# Endometrial Neoplasms
Organism: Homo sapiens
Source: DisGeNet, disease

Members (55):
ABCC9, AKR1B1, AKR1B10, AKR1C1, AKR1C3, ARID1A, BIRC5, CCL2, CDH1, CDKN1C, CHD4, CHFR, CXCL8, CYP11A1, DCN, EP300, ESR1, ESR2, EZH2, FBXW7, FGFR2, HOXA10, HOXA11, HSD17B2, IGF1R, JAZF1, LASP1, MAP3K4, MLH3, MSH3, MSH6, MTHFR, MYC, NFE2L2, NRIP1, PAWR, PGR, PLXNA3, POLD1, PTEN, RNF43, SEMA3B, SEMA3F, SIX1, SOCS3, SPOP, SRD5A2, SRSF10, STAR, SULT2B1
SUZ12, TNFSF10, TSPYL2, VEGFA, ZEB1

## Task requirements
Only the lines from the one bearing "Organism: Homo sapiens" through the end of the entries above belong in the answer, each one exactly as given.

## Output of the task
Organism: Homo sapiens
Source: DisGeNet, disease

Members (55):
ABCC9, AKR1B1, AKR1B10, AKR1C1, AKR1C3, ARID1A, BIRC5, CCL2, CDH1, CDKN1C, CHD4, CHFR, CXCL8, CYP11A1, DCN, EP300, ESR1, ESR2, EZH2, FBXW7, FGFR2, HOXA10, HOXA11, HSD17B2, IGF1R, JAZF1, LASP1, MAP3K4, MLH3, MSH3, MSH6, MTHFR, MYC, NFE2L2, NRIP1, PAWR, PGR, PLXNA3, POLD1, PTEN, RNF43, SEMA3B, SEMA3F, SIX1, SOCS3, SPOP, SRD5A2, SRSF10, STAR, SULT2B1
SUZ12, TNFSF10, TSPYL2, VEGFA, ZEB1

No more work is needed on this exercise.